Vibulenus took a deep breath. "Or else," he went on, letting the words tumble out in their own time, "they liked the way I tried to save the Commander's life. Which was a stupid mistake, and the more so if it earned me the chance to make a worse stupid mistake. All I can say about either choice was that I did what I did; and I-wish I hadn't."

"I'm a slave," said Quartilla.

"We all are," Vibulenus broke in savagely. "We're less than that."

She waved him silent in a silvery murmur from her wrist. Apart from the bells, she wore nothing on her body-though her hair was piled around crystalline combs which refracted the dim red light.

"I'm a slave," she repeated, "but I can forget that, usually, with the part of me that lives." Her hand gripped the tribune's, and her eyes demanded that he meet hers. "Do you understand?"

He gave an upward nod of assent, afraid to speak but filled with sudden hope that it wasn't over, that there was something between them still to salvage.

"I'm good at what I do," Quartilla said with fierce emotion that was neither anger nor very far apart from it. "I have my pride, and maybe that's because of what they did to my mind after they bought me, the guild, but it's all I have. You had the right to make me your personal slave, Gaius Caper, you earned that and I'm very pleased for you.

"But why in the name of the god you worship did you decide to exercise that right? Why did you rob me of all the little fantasies that left me free in my own mind?"
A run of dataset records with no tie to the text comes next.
SMAD5-AS1 (Homo sapiens): relations recorded in Comparative Toxicogenomics Database
This database curates links between chemicals and genes. Its gene-to-gene pairs are inferred by rule, often only because both genes are linked to the same chemical, so the cited papers may not show a direct effect.

SMAD5-AS1 controls expression of SMAD5 [PMID 33656867].
SMAD5-AS1 is affected by Lactic Acid [PMID 30851411]; aflatoxin B1 [PMID 27153756]; butanal [PMID 26079696]; cisplatin [PMID 27392435]; cyclosporin A [PMID 27989131]; formaldehyde [PMID 27664576]; hydroquinone [PMID 31256213]; hydroxyl [PMID 33656867]; nickel atom [PMID 24768652]; ozone [PMID 33656867]; silicon dioxide [PMID 25895662]; valproic acid [PMID 29154799].
Reaction: Tags-Chylomicron-Pool (MNXM1089020) [side 1] = Tags-Chylomicron-Pool (MNXM1089020) [side 2]
Mass and charge balanced. Transport between compartments.
Compounds:
- Tags-Chylomicron-Pool (MNXM1089020; biggM:M02956), C6H5O6*3, charge 0, SMILES [*]C(=O)OCC(COC([*])=O)OC([*])=O

The same reaction in each source database:
- BiGG: Tags-Chylomicron-Pool [model boundary] = Tags-Chylomicron-Pool [extracellular]

Names: EX M02956

Source identifiers: BiGG EX_M02956_e
MetaNetX MNXR156630
anaerobic carbon-monoxide dehydrogenase iron sulfur subunit
KEGG ortholog K00196
Symbol: cooF

## Reactions catalysed
  CO + H2O + 2 Oxidized ferredoxin <=> CO2 + 2 Reduced ferredoxin + 2 H+ (R07157)
  2,4-Diamino-6-nitrotoluene <=> 2,4-Diamino-6-hydroxylaminotoluene (R08034)

## Pathways
  Nitrotoluene degradation (map00633)
  Methane metabolism (map00680)
  Carbon fixation pathways in prokaryotes (map00720)
  Metabolic pathways (map01100)
  Microbial metabolism in diverse environments (map01120)
  Carbon metabolism (map01200)

## Cross-references
  COG: COG1142

## References
  Gonzalez JM and Robb FT. Genetic analysis of Carboxydothermus hydrogenoformans carbon monoxide dehydrogenase genes cooF and cooS. FEMS Microbiol Lett 191:243-7 (2000) doi:10.1111/j.1574-6968.2000.tb09346.x
Myo5a (MGI:MGI:105976)
Organism: Mus musculus
Type: Gene Ontology causal activity model

Annotated activities:
- Myo5a has actin binding [direct assay: PMID 16137617]
- Myo5a has calcium ion binding [direct assay: PMID 15007063]
- Myo5a has calmodulin binding [direct assay: PMID 25260918]
- Myo5a has cytoskeletal motor activity [direct assay: PMID 11706052]
- Myo5a has microfilament motor activity [direct assay: PMID 11706052]
- Myo5a acts causally upstream of or within pigmentation [mutant phenotype: PMID 3422417]
- Myo5a acts causally upstream of or within chemical synaptic transmission [mutant phenotype: PMID 15316067]
- Myo5a acts causally upstream of or within hair follicle maturation [mutant phenotype: PMID 25340873]
- Myo5a acts causally upstream of or within obsolete regulation of inositol 1,4,5-trisphosphate-sensitive calcium-release channel activity [mutant phenotype: PMID 11086997]
- Myo5a acts causally upstream of or within locomotion involved in locomotory behavior [mutant phenotype: PMID 10749990]
- Myo5a acts causally upstream of or within insulin secretion [mutant phenotype: PMID 15788565]
- Myo5a acts causally upstream of or within pigmentation (occurs in epidermis) [mutant phenotype: PMID 24721909]
- Myo5a acts causally upstream of or within secretory granule localization [mutant phenotype: PMID 15788565]
- Myo5a acts causally upstream of or within vesicle transport along actin filament [author statement supported by traceable reference: PMID 11706052]
- Myo5a acts causally upstream of or within neuromuscular process controlling balance [mutant phenotype: MGI:MGI:61192]
- Myo5a acts causally upstream of or within melanosome localization [mutant phenotype: PMID 14730011]
- Myo5a acts causally upstream of or within melanosome transport [mutant phenotype: PMID 11266473]
- Myo5a acts causally upstream of or within visual perception [mutant phenotype: PMID 15316067]
- Myo5a acts causally upstream of or within endoplasmic reticulum localization [mutant phenotype: PMID 8899740]
- Myo5a acts causally upstream of or within melanocyte differentiation [mutant phenotype: PMID 7828830]
- Myo5a acts causally upstream of or within melanin metabolic process [mutant phenotype: PMID 9548375]
- Myo5a acts causally upstream of or within synapse organization [mutant phenotype: PMID 15316067]
- Myo5a acts causally upstream of or within exocytosis [mutant phenotype: PMID 15788565]
- Myo5a acts causally upstream of or within anagen (occurs in hair) [mutant phenotype: PMID 15550542]
- Myo5a acts causally upstream of or within developmental pigmentation [mutant phenotype: PMID 15550542]
- Myo5a acts causally upstream of or within melanin biosynthetic process [mutant phenotype: PMID 7665913]
- Myo5a acts causally upstream of or within myelination [mutant phenotype: PMID 1150661]
- Myo5a acts causally upstream of or within odontogenesis [direct assay: PMID 14730011]
- Myo5a acts causally upstream of or within long-chain fatty acid biosynthetic process [mutant phenotype: PMID 1150661]
- Myo5a acts causally upstream of or within actin filament-based movement [direct assay: PMID 15007063]
- Myo5a has protein binding; input Nefl [physical interaction: PMID 12403814]
- Myo5a has protein binding; input Mlph [physical interaction: PMID 14730011]
- Myo5a has protein binding; input Prph [physical interaction: PMID 12403814]
- Myo5a has protein binding; input Rab27a [physical interaction: PMID 11266470]
- Myo5a has protein binding; input Gfap [physical interaction: PMID 12403814]
- Myo5a has protein binding; input Trim2 [physical interaction: PMID 11432975]
- Myo5a has protein binding; input Tmem237 [physical interaction: PMID 20375344]
Other statements:
- Myo5a (located in Golgi apparatus) [direct assay: PMID 14724135]
- Myo5a (located in actomyosin) [direct assay: PMID 8188282]
- Myo5a (located in cytoplasm) [direct assay: PMID 9133672]
- Myo5a (located in intermediate filament) [direct assay: PMID 8188282]
- Myo5a (located in melanosome) [direct assay: PMID 11887186]
- Myo5a (located in neuronal cell body) [direct assay: PMID 1996138]
- Myo5a (located in photoreceptor outer segment) [direct assay: PMID 14978221]
- Myo5a (located in secretory granule) [direct assay: PMID 15788565]
- Myo5a (part of myosin complex) [direct assay: PMID 11706052]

"I thought…" the tribune said. He turned suddenly away and slammed the wall with his fist in a blaze of self-revulsion.

He hadn't thought. He had wished and acted on the wish, unwilling to consider anything but the way he wanted his world to be structured and arrogantly certain that his power to choose also gave him authority over the outcome of his choice.

He didn't want to die now. He wanted to have died that morning, before he had time to speak to the Commander and claim the reward which destroyed more of his life than remained.

There was a whisper of bells. Quartilla set her hands on his shoulder blades. Vibulenus let his shoulders loosen, but he would not, could not, turn around. He hid his face in the crook of his right elbow and squeezed back his tears of frustration with the muscles that enabled his sword to shear through simpler problems.